Kabinet akhirnya terguncang gerak Ningkan tidak percaya, dan ia jatuh pada tahun 1966 dan menjadi partai oposisi SNAP. Setelah itu, Penghulu Tawi Anak Sli dari Pesaka ditunjuk untuk menggantikan Ningkan. Pesaka Bumiputera koalisi dengan Parli yang merupakan kombinasi dari pahala dan Heat.After tahun 1970 pemilu, pemimpin Bumiputera, Adul Rahman Ya'kub dari melano dan suku Muslim untuk membentuk pemerintahan dengan supp dan SCA, sementara Pesaka tidak berkonsultasi dalam negosiasi. Beberapa hari kemudian, kedua pemimpin bergabung Abdul Rahman Pesaka Ya'qub. Pada tahun 1973, Pesaka Bumiputera sekering dengan Parti Bumiputera Bersatu (PBB). Sejak itu, partai kontrol sepenuhnya dilakukan oleh faksi Bumiputera, sedangkan pemimpin Pesaka mantan hanya sebagai situasi complement.This telah menempatkan masyarakat Dayak di Sarawak sebagai mayoritas dipegang oleh minoritas. Para pemimpin Dayak dalam SNAP tidak puas dengan situasi ini. Setelah gagal untuk memenangkan kepemimpinan Datuk Amar SNAP James Wong (1983), Leo Moggie Anak Datul Irok, Wakil Presiden SNAP, putra Dayak Iban, keluar dari SNAP. Bersama dengan sejumlah pemimpin Dayak lainnya ia membentuk Parti Bansa Dayak Sarawak (PBDS). Dalam pemilu 1983, PBDS memenangkan 5 kursi. Pemulihan total meningkat menjadi 15 kursi dalam pemilu 1987. Tapi di tahun 1991 pemilu terakhir, PBDS oposisi yang berada di tingkat negara, namun anggota Front Nasional di tingkat federal, hanya mendapatkan 7 kursi dari 56 kursi di Urusan Rumah Undangan (DUN) yang dilombakan.
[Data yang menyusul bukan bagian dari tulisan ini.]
Organism: Homo sapiens
Source: Harmonizome dataset GO Biological Process Annotations 2015
Set type: biological process

Genes (254):
HAAO, ATP7B, WNT5A, SERPINA1, PDX1, ANK3, SDC1, CYP11B1, PPIF, AKR1C3, ENTPD6, OGG1, CRP, RASA4, SOD3, XRCC4, SLC18A2, MNAT1, TNNC1, TFAP2A, SEC31A, CTNNB1, ADCY1, GPLD1, KRT14,
HMOX1, SHH, SOD1, LONP1, KCNMB3, OTC, CDK1, SCN5A, SLC30A5, MT3, FECH, LOXL2, CACNA1G, AOC1, FAS, MT1F, HOMER1, CD14, CCND1, ATP5F1D, TRPC3, MDM2, AQP2, RASGRP2, NEDD4L,
BAD, TXNIP, PRNP, TPH2, FBP1, STIM1, S100A8, S100A16, PLN, GRIN1, CAV1, CACYBP, MTF1, SNCA, PTGS2, BDNF, CAMK2B, PTK2B, BRAF, ZACN, SYT1, TESMIN, CRIP1, PEF1, BMP6,
FXN, TTN, NFKB1, SLC25A24, FSTL3, GATM, NEUROD2, PRKN, ACO1, ATP7A, CASP8, KRT10, RYR2, AANAT, ITPR3, MYOG, CA2, MT1H, CACNA1H, FOS, BGLAP, CEBPA, FABP4, NEDD4, TFF1,
PPP3CA, MAPK9, CPS1, ASS1, BECN1, DMTN, DPEP1, HTT, GDI1, TH, CRHBP, FGA, HSD17B1, LIG4, CARF, CDKN1B, SLC6A1, JUNB, SLC11A2, CYP11B2, MT1B, MAPK8, SPARC, CDK4, CASP9,
SLC25A12, NPC1, CUTA, RYR3, ADAM9, QDPR, CPOX, CHP2, BCL2, PPARG, CYP1A2, CASQ2, D2HGDH, ALOX5AP, SOD2, TK1, ARG1, ANXA7, SYT3, ASCL1, BSG, TNNT2, ATP13A2, PTGES, JUND,
LRRK2, CYP1A1, SLC25A23, MT1G, TNFRSF11B, TFAP2B, GSK3B, DDX19A, IL6, CLIC4, CNGA3, PDCD6, CREB1, MAOB, CD86, ACER1, JUN, CYP11A1, STAR, BDH1, FKBP1A, B2M, SLC25A13, IQGAP1, MT2A,
CAPN3, IREB2, TAT, CYBRD1, KCNMB4, DUSP1, LCE1D, PTH, ALOX15, ATF1, SPHK1, ALB, IGFBP2, KCNA1, EDN1, FGG, SLC34A1, FOSB, KCNMB1, DTYMK, GSS, NFATC3, MEF2A, ALG2, PKLR,
S100A13, AQP1, ID2, ACTA1, ECT2, MT1A, NPTX1, NDRG1, MEF2C, SLC6A3, FGB, THBS1, NFATC4, CCNB1, MT1M, IL1A, KCNK3, DRD2, AQP3, MBP, PTEN, CAMK2D, KCNIP2, CDH1, VCAM1,
APOBEC1, PGAM2, CASR, GSN, KCNMB2, P2RX7, HVCN1, ANXA11, S100A9, AQP9, CYB5A, ICAM1, MT1X, TSPO, TSHB, CALR, GSK3A, EGFR, KCNMA1, SERPINF1, ABAT, GIPR, TRPC1, IL4, MT1E,
PCNA, LCK, BNIP3, GGH

Gene list: response to metal ion
Any process that results in a change in state or activity of a cell or an organism (in terms of movement, secretion, enzyme production, gene expression, etc.) as a result of a metal ion stimulus. (Gene Ontology, GO_0010038)
Link: http://amigo.geneontology.org/amigo/term/GO:0010038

Kekalahan itu, antara lain berasal dari ambivalensi PBDS presiden, Datuk Leo. Dia lembut dalam Kabinet posisi Mahathir, Menteri Pekerjaan Umum.
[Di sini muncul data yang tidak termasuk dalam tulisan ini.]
Organism: Homo sapiens
Source: Probes & Drugs

Targets (12):
- PDE4A (phosphodiesterase 4A): biochemical pActivity 4.71
- PTGS1 (prostaglandin-endoperoxide synthase 1): biochemical pActivity 5.61
- FYN (FYN proto-oncogene, Src family tyrosine kinase): cellular pActivity 5.29
- ADRA1A (adrenoceptor alpha 1A): cellular pActivity 5.05
- TOP2A (DNA topoisomerase II alpha): inhibitor; biochemical pActivity 8.52
- CHRM1 (cholinergic receptor muscarinic 1): cellular pActivity 4.81
- ACHE (acetylcholinesterase (Yt blood group)): biochemical pActivity 4.77
- TOP2B (DNA topoisomerase II beta): modulator
- HTR4 (5-hydroxytryptamine receptor 4): biochemical pActivity 5.49
- CHRM2 (cholinergic receptor muscarinic 2): biochemical pActivity 4.6
- KRAS (KRas proto-oncogene, GTPase): biochemical pActivity 6.12
- TBXA2R (thromboxane A2 receptor): cellular pActivity 5.09

Compound: EPIRUBICIN
Organism: Homo sapiens
Source: miEAA, miRPathDB GO Biological process mature

microRNAs (2):
hsa-miR-133a-3p hsa-miR-133b

microRNA set: TORC2 signaling
THOC5, THOP1, THRAP3, THUMPD3, TIAL1, TIAM1, TICAM1, TICAM2, TIFA, TIGD2, TIMELESS, TIMM10, TIMM13, TIMM23, TLN1, TLR9, TM2D1, TM4SF5, TM9SF1, TMBIM6, TMCC3, TMCO6, TMEM109, TMEM123, TMEM14C,
TMEM150B, TMEM161B, TMEM167A, TMEM167B, TMEM179B, TMEM184C, TMEM203, TMEM221, TMEM223, TMEM278, TMEM39B, TMEM40, TMEM42, TMPO, TMX1, TNFAIP2, TNFAIP3, TNFAIP8, TNFRSF18, TNKS, TNNI2, TNPO3, TNRC6C, TOMM40L, TOMM6,
TOMM70, TONSL, TOP3B, TOR1AIP2, TPH2, TPP2, TPR, TRADD, TRAF3, TRAF3IP3, TRAF7, TRAM1, TRAM2, TRAPPC4, TRAPPC9, TRDMT1, TRIM16, TRIM35, TRIM56, TRIOBP, TRIP12, TRIP4, TRMT10B, TRMT10C, TRMT11,
TRNT1, TRUB1, TSGA10, TSPAN32, TSSC4, TSSK6, TTC1, TTC12, TTC38, TUSC2, TUT1, TUT7, TXN2, TXNDC2, TXNL1, TYK2, TYROBP, TYW1, UAP1, UBA6, UBAP1, UBAP2L, UBE2E1, UBE2F, UBE2G1,
UBE2M, UBE2S, UBN2, UBP1, UBXN1, UBXN4, UBXN6, UCP2, UFC1, UFM1, UFSP1, UGGT1, UNC45A, UNC50, UNC93B1, UPF2, UQCC1, URB1, UROS, USE1, USP2, USP3, USP36, USP38, USPL1,
UTP18, UTP23, UVRAG, VAC14, VAMP1, VASP, VAV1, VCPIP1, VEGFB, VGLL4, VPS16, VPS18, VPS26C, VPS39, VPS4B, VPS52, VPS53, VRK1, VTI1B, WAS, WASF2, WBP1, WDR3, WDR37, WDR38,
WDR43, WDR45B, WDR55, WDR59, WDR70, WDR73, WDR75, WDR89, WDR90, WDSUB1, WHR1, WLS, WNK1, WWOX, XDH, XIAP, XRN2, YARS2, YIF1B, YIPF2, YJU2B, YTHDC2, YTHDF3, YWHAB, YWHAE,
YWHAZ, ZBTB22, ZBTB45, ZBTB9, ZC3H10, ZC3H18, ZC3H4, ZC3H8, ZC3HAV1, ZCRB1, ZDHHC5, ZER1, ZFP3, ZFP62, ZFP64, ZFPL1, ZFYVE1, ZGPAT, ZNF112, ZNF148, ZNF394, ZNG1A, ZNRD2, ZPBP, ZRANB2,
ZRSR2, ZSCAN12, ZSCAN20, ZSWIM6

Experiment (factor, PMID, method, cell type, species): SPI1 22790984 CHIPSEQ ERYTHROLEUKEMIA MOUSE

Jelas, meskipun beberapa orang seperti Dayak Sarawak Datuk Sonny Celestin dan Datuk Alfred Jabu memegang posisi penting sebagai Menteri di tingkat negara, ditambah Datuk Leo di tingkat federal, dan Datuk Robert Jacob Ridu (Speaker DUN), tetapi peran politik Dayak Sarawak
tidak dominan seperti dalam periode 1963-1970.